AD: A couple of common areas not covered in your book are liturgy and iconography. I assume that is because, arguably, these areas more than others have seen enormous coverage in hundreds of books in the last few decades? 

That’s a reasonable assumption. One of the factors that guided my editorial decisions was the intention that the resulting book should not duplicate content readily available elsewhere. It was on that basis that I opted not to commission a chapter on iconography. I also didn’t commission a chapter on monasticism for similar reasons. As for liturgy, a chapter was commissioned – but, as is often the way in projects of this sort, the chapter simply didn’t materialize. It was not the only such chapter. Initial conversations for a chapter on the Bulgarian tradition went very positively, even though in the end that chapter was not forthcoming.

AD: What are you up to now?
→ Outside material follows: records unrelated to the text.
59. MAR00434, EC 3.1.2.2
   (13Z,16Z)-docosadienoyl-CoA + H2O -> (13Z,16Z)-docosadienoic acid + CoA + H+  (cytosol)
   Genes: ACOT7 or ACOT2 or BAAT or ACOT4 or ACOT1 or ACOT6
   KEGG R08273 Closed in the default model.

60. MAR00438, EC 3.1.2.2
   10,13,16-docosatrienoyl-CoA + H2O -> 10,13,16-docosatriynoic acid + CoA + H+  (cytosol)
   Genes: ACOT7 or ACOT2 or BAAT or ACOT4 or ACOT1 or ACOT6 Closed in the default model.

61. MAR03475, EC 3.1.2.27
   acetyl-CoA + H2O -> acetate + CoA + H+  (peroxisome)
   Genes: ACOT8
   Evidence: PMID 10092594, 16756494
   Rhea 20290, 20289; KEGG R00227; MetaNetX MNXR95363 Closed in the default model.

62. MAR03477
   formyl-CoA + H2O -> CoA + formate + H+  (cytosol)
   Evidence: PMID 9166898
   Rhea 19742, 19741; KEGG R00521; MetaNetX MNXR99473
Cardiolipin Biosynthesis CL(12:0/i-18:0/i-18:0/19:0) (SMP0269033)

Organism: Mus musculus
Category: Metabolite Pathway / Metabolic

Description:
Cardiolipin (CL) is an important component of the inner mitochondrial membrane where it constitutes about 20% of the total lipid composition. It is essential for the optimal function of numerous enzymes that are involved in mitochondrial energy metabolism (Wikipedia). Cardiolipin biosynthesis occurs mainly in the mitochondria, but there also exists an alternative synthesis route for CDP-diacylglycerol that takes place in the endoplasmic reticulum. This second route may supplement this pathway. All membrane-localized enzymes are coloured dark green in the image. First, dihydroxyacetone phosphate (or glycerone phosphate) from glycolysis is used by the cytosolic enzyme glycerol-3-phosphate dehydrogenase [NAD(+)] to synthesize sn-glycerol 3-phosphate. Second, the mitochondrial outer membrane enzyme glycerol-3-phosphate acyltransferase esterifies an acyl-group to the sn-1 position of sn-glycerol 3-phosphate to form 1-acyl-sn-glycerol 3-phosphate (lysophosphatidic acid or LPA). Third, the enzyme 1-acyl-sn-glycerol-3-phosphate acyltransferase converts LPA into phosphatidic acid (PA or 1,2-diacyl-sn-glycerol 3-phosphate) by esterifying an acyl-group to the sn-2 position of the glycerol backbone. PA is then transferred to the inner mitochondrial membrane to continue cardiolipin synthesis. Fourth, magnesium-dependent phosphatidate cytidylyltransferase catalyzes the conversion of PA into CDP-diacylglycerol. Fifth, CDP-diacylglycerol--glycerol-3-phosphate 3-phosphatidyltransferase synthesizes phosphatidylglycerophosphate (PGP). Sixth, phosphatidylglycerophosphatase and protein-tyrosine phosphatase dephosphorylates PGP to form phosphatidylglycerol (PG). Last, cardiolipin synthase catalyzes the synthesis of cardiolipin by transferring a phosphatidyl group from a second CDP-diacylglycerol to PG. It requires a divalent metal cation cofactor.

References:
PMID 3027100, PMID 3755721, PMID 3015943, PMID 1721057, PMID 16682971, PMID 16141072
One subsystem of GCF_000203855.3_ASM20385v3_genomic (zimmmermann-kogadeeva-group/GEMsembler), a genome-scale metabolic model of an organism or community that the file does not name: 7 reactions and 6 genes.

- H2O + L-Cysteine -> H+ + Pyruvate + NH3 + H2S in the cytosol. L-Cysteine hydrogen-sulfide-lyase (deaminating; pyruvate-forming) (EC 4.4.1.13, 4.4.1.6, 4.4.1.8), encoded by NC_004567.2_2447053_2445860 or NC_004567.2_3133074_3131914 or NC_004567.2_230756_229623 or NC_004567.2_2568684_2567560 or NC_004567.2_2346458_2345367 or NC_004567.2_2264337_2263063.
- H2O + L-Cystine <-> Pyruvate + NH3 + Thiocysteine in the cytosol. L-Cystine L-Cysteine-lyase (deaminating) (EC 4.4.1.13, 4.4.1.6, 4.4.1.8), encoded by NC_004567.2_2447053_2445860 or NC_004567.2_3133074_3131914 or NC_004567.2_230756_229623 or NC_004567.2_2568684_2567560 or NC_004567.2_2346458_2345367 or NC_004567.2_2264337_2263063.
- H2O + Cystathionine -> Pyruvate + NH3 + Homocysteine in the cytosol. Cystathionine L-homocysteine-lyase (deaminating) (EC 4.4.1.13, 4.4.1.6, 4.4.1.8), encoded by NC_004567.2_2447053_2445860 or NC_004567.2_3133074_3131914 or NC_004567.2_230756_229623 or NC_004567.2_2568684_2567560 or NC_004567.2_2346458_2345367 or NC_004567.2_2264337_2263063.
- H2O + Selenocystathionine -> Pyruvate + NH3 + Selenohomocysteine in the cytosol. Selenocystathionine L-homocysteine-lyase (deaminating) (EC 4.4.1.13, 4.4.1.6, 4.4.1.8), encoded by NC_004567.2_2447053_2445860 or NC_004567.2_3133074_3131914 or NC_004567.2_230756_229623 or NC_004567.2_2568684_2567560 or NC_004567.2_2346458_2345367 or NC_004567.2_2264337_2263063.
- H2O + H+ + S-Alkyl-L-cysteine -> Pyruvate + NH3 + Alkyl thiol in the cytosol. S-Alkyl-L-cysteine alkylthiol-lyase (deaminating) (EC 4.4.1.13, 4.4.1.6, 4.4.1.8), encoded by NC_004567.2_2447053_2445860 or NC_004567.2_3133074_3131914 or NC_004567.2_230756_229623 or NC_004567.2_2568684_2567560 or NC_004567.2_2346458_2345367 or NC_004567.2_2264337_2263063.
- H2O + H+ + S-Aryl-L-cysteine -> Pyruvate + NH3 + RSH in the cytosol. RS-CH2-CH(NH3+)COO- thiol-lyase (deaminating) (EC 4.4.1.13, 4.4.1.6, 4.4.1.8), encoded by NC_004567.2_2447053_2445860 or NC_004567.2_3133074_3131914 or NC_004567.2_230756_229623 or NC_004567.2_2568684_2567560 or NC_004567.2_2346458_2345367 or NC_004567.2_2264337_2263063.
- H2O + (2R)-2-azaniumyl-4-{[(2R)-2-azaniumyl-2-carboxylatoethyl]sulfanyl}butanoate -> Pyruvate + NH3 + Homocysteine in the cytosol. L-cystathionine L-homocysteine-lyase (deaminating; pyruvate-forming) (EC 4.4.1.13, 4.4.1.6, 4.4.1.8), encoded by NC_004567.2_2447053_2445860 or NC_004567.2_3133074_3131914 or NC_004567.2_230756_229623 or NC_004567.2_2568684_2567560 or NC_004567.2_2346458_2345367 or NC_004567.2_2264337_2263063.

Subsystem: glucosinolate biosynthesis from tetrahomomethionine
## Reaction sequence 9
(1) Acetyl-CoA + Oxaloacetate <=> Citrate. Citrate + CoA <=> Acetyl-CoA + H2O + Oxaloacetate (R00351, EC 2.3.3.1, 2.3.3.5). Catalysed by citrate synthase: citZ (HUW50_02180).
(2) Citrate <=> cis-Aconitate. Citrate <=> cis-Aconitate + H2O (R01325, EC 4.2.1.3). Catalysed by aconitate hydratase: acnA (HUW50_21030).
(3) cis-Aconitate <=> Isocitrate. Isocitrate <=> cis-Aconitate + H2O (R01900, EC 4.2.1.3). Catalysed by aconitate hydratase: acnA.
(4) Isocitrate <=> Glyoxylate. Isocitrate <=> Succinate + Glyoxylate (R00479, EC 4.1.3.1). Catalysed by isocitrate/methylisocitrate lyase: aceA (HUW50_13185).
(5) Acetyl-CoA + Glyoxylate <=> (S)-Malate. (S)-Malate + CoA <=> Acetyl-CoA + H2O + Glyoxylate (R00472, EC 2.3.3.9). Catalysed by malate synthase: aceB (HUW50_13180).
(6) (S)-Malate <=> Oxaloacetate. (S)-Malate + NAD+ <=> Oxaloacetate + NADH + H+ (R00342, EC 1.1.1.37). Catalysed by malate dehydrogenase: mdh (HUW50_02170).

## Reaction sequence 10
(1) L-Aspartate <=> 4-Phospho-L-aspartate. Reaction R00480 (HUW50_01950, HUW50_11535, dapG), as in step 1 of reaction sequence 6.
(2) 4-Phospho-L-aspartate <=> L-Aspartate 4-semialdehyde. Reaction R02291 (asd), as in step 2 of reaction sequence 6.
(3) L-Aspartate 4-semialdehyde <=> L-Homoserine. L-Homoserine + NAD+ <=> L-Aspartate 4-semialdehyde + NADH + H+ (R01773, EC 1.1.1.3). Catalysed by homoserine dehydrogenase: HUW50_04705. Alternatively: L-Homoserine + NADP+ <=> L-Aspartate 4-semialdehyde + NADPH + H+ (R01775, EC 1.1.1.3). Catalysed by homoserine dehydrogenase: HUW50_04705.
(4) L-Homoserine <=> O-Phospho-L-homoserine. ATP + L-Homoserine <=> ADP + O-Phospho-L-homoserine (R01771, EC 2.7.1.39). Catalysed by homoserine kinase: HUW50_04695; homoserine kinase type II: HUW50_14825.
(5) O-Phospho-L-homoserine <=> L-Threonine. O-Phospho-L-homoserine + H2O <=> L-Threonine + Orthophosphate (R01466, EC 4.2.3.1). Catalysed by threonine synthase: HUW50_04700.

## Reaction sequence 11
(1) L-Valine <=> 3-Methyl-2-oxobutanoic acid. Reaction R01214 (HUW50_25030), as in step 5 of reaction sequence 1.
(2) 3-Methyl-2-oxobutanoic acid <=> 2-Dehydropantoate. 5,10-Methylenetetrahydrofolate + 3-Methyl-2-oxobutanoic acid + H2O <=> Tetrahydrofolate + 2-Dehydropantoate (R01226, EC 2.1.2.11). Catalysed by 3-methyl-2-oxobutanoate hydroxymethyltransferase: panB (HUW50_26150).
(3) 2-Dehydropantoate <=> (R)-Pantoate. (R)-Pantoate + NADP+ <=> 2-Dehydropantoate + NADPH + H+ (R02472, EC 1.1.1.169). Catalysed by 2-dehydropantoate 2-reductase: HUW50_19225.
(4) New starting compound: L-Aspartate <=> beta-Alanine. L-Aspartate <=> beta-Alanine + CO2 (R00489, EC 4.1.1.11). Catalysed by aspartate 1-decarboxylase: panD (HUW50_26140).
(5) (R)-Pantoate + beta-Alanine <=> Pantothenate. ATP + (R)-Pantoate + beta-Alanine <=> AMP + Diphosphate + Pantothenate (R02473, EC 6.3.2.1). Catalysed by pantoate--beta-alanine ligase: HUW50_26145.

## Reaction sequence 12
(1) 3-Methyl-2-oxobutanoic acid + Acetyl-CoA <=> alpha-Isopropylmalate. alpha-Isopropylmalate + CoA <=> Acetyl-CoA + 3-Methyl-2-oxobutanoic acid + H2O (R01213, EC 2.3.3.13). Catalysed by 2-isopropylmalate synthase: HUW50_24900.
(2) alpha-Isopropylmalate <=> (2R,3S)-3-Isopropylmalate. alpha-Isopropylmalate <=> 2-Isopropylmaleate + H2O (R03968, EC 4.2.1.33). Catalysed by 3-isopropylmalate/(R)-2-methylmalate dehydratase large subunit: leuC (HUW50_01860); 3-isopropylmalate/(R)-2-methylmalate dehydratase small subunit: leuD (HUW50_01855). Then: (2R,3S)-3-Isopropylmalate <=> 2-Isopropylmaleate + H2O (R04001, EC 4.2.1.33). Catalysed by 3-isopropylmalate/(R)-2-methylmalate dehydratase large subunit: leuC; 3-isopropylmalate/(R)-2-methylmalate dehydratase small subunit: leuD.
(3) (2R,3S)-3-Isopropylmalate => 4-Methyl-2-oxopentanoate. (2R,3S)-3-Isopropylmalate + NAD+ <=> (2S)-2-Isopropyl-3-oxosuccinate + NADH + H+ (R04426, EC 1.1.1.85). Catalysed by 3-isopropylmalate dehydrogenase: leuB (HUW50_01865). Then: 4-Methyl-2-oxopentanoate + CO2 <=> (2S)-2-Isopropyl-3-oxosuccinate (R01652). Non-enzymatic.

## Reaction sequence 13
(1) Dimethylallyl diphosphate + Isopentenyl diphosphate <=> Geranyl diphosphate. Dimethylallyl diphosphate + Isopentenyl diphosphate <=> Diphosphate + Geranyl diphosphate (R01658, EC 2.5.1.1). Catalysed by geranylgeranyl diphosphate synthase, type II: HUW50_00340.
(2) Geranyl diphosphate + Isopentenyl diphosphate <=> trans,trans-Farnesyl diphosphate. Geranyl diphosphate + Isopentenyl diphosphate <=> Diphosphate + trans,trans-Farnesyl diphosphate (R02003, EC 2.5.1.10). Catalysed by geranylgeranyl diphosphate synthase, type II: HUW50_00340.
(3) trans,trans-Farnesyl diphosphate + Isopentenyl diphosphate <=> Geranylgeranyl diphosphate. trans,trans-Farnesyl diphosphate + Isopentenyl diphosphate <=> Diphosphate + Geranylgeranyl diphosphate (R02061, EC 2.5.1.29). Catalysed by geranylgeranyl diphosphate synthase, type II: HUW50_00340.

What projects are underway currently, and where do you hope to focus your energies now? 

Earlier today I responded to questions about my contribution to Peter Bouteneff’s “Foundations” series, which is published by St Vladimir’s Seminary Press. The title is Remember the Days of Old: Orthodox Thinking on the Patristic Heritage and it should be available soon. I’ve also frantically been reading books and articles about Zoroastrianism, the origins of Israelite monotheism, and the tragic life of Akhenaten – all by way of preparing for the module “Monotheism from Moses to Freud” that I’m delivering this autumn in Cardiff. Soon, I need to assemble a few applications for grants to support further research. Shortly before November, I will start work in earnest on an intellectual biography of Boethius that I hope to publish in 2017 or thereabout. I’m also research the legends that gave rise to the Life of St Barlaam and Joasaph. In the meantime, I try to keep up as best I can with some trashy television and with a few novels and collections of poetry I’ve been reading lately.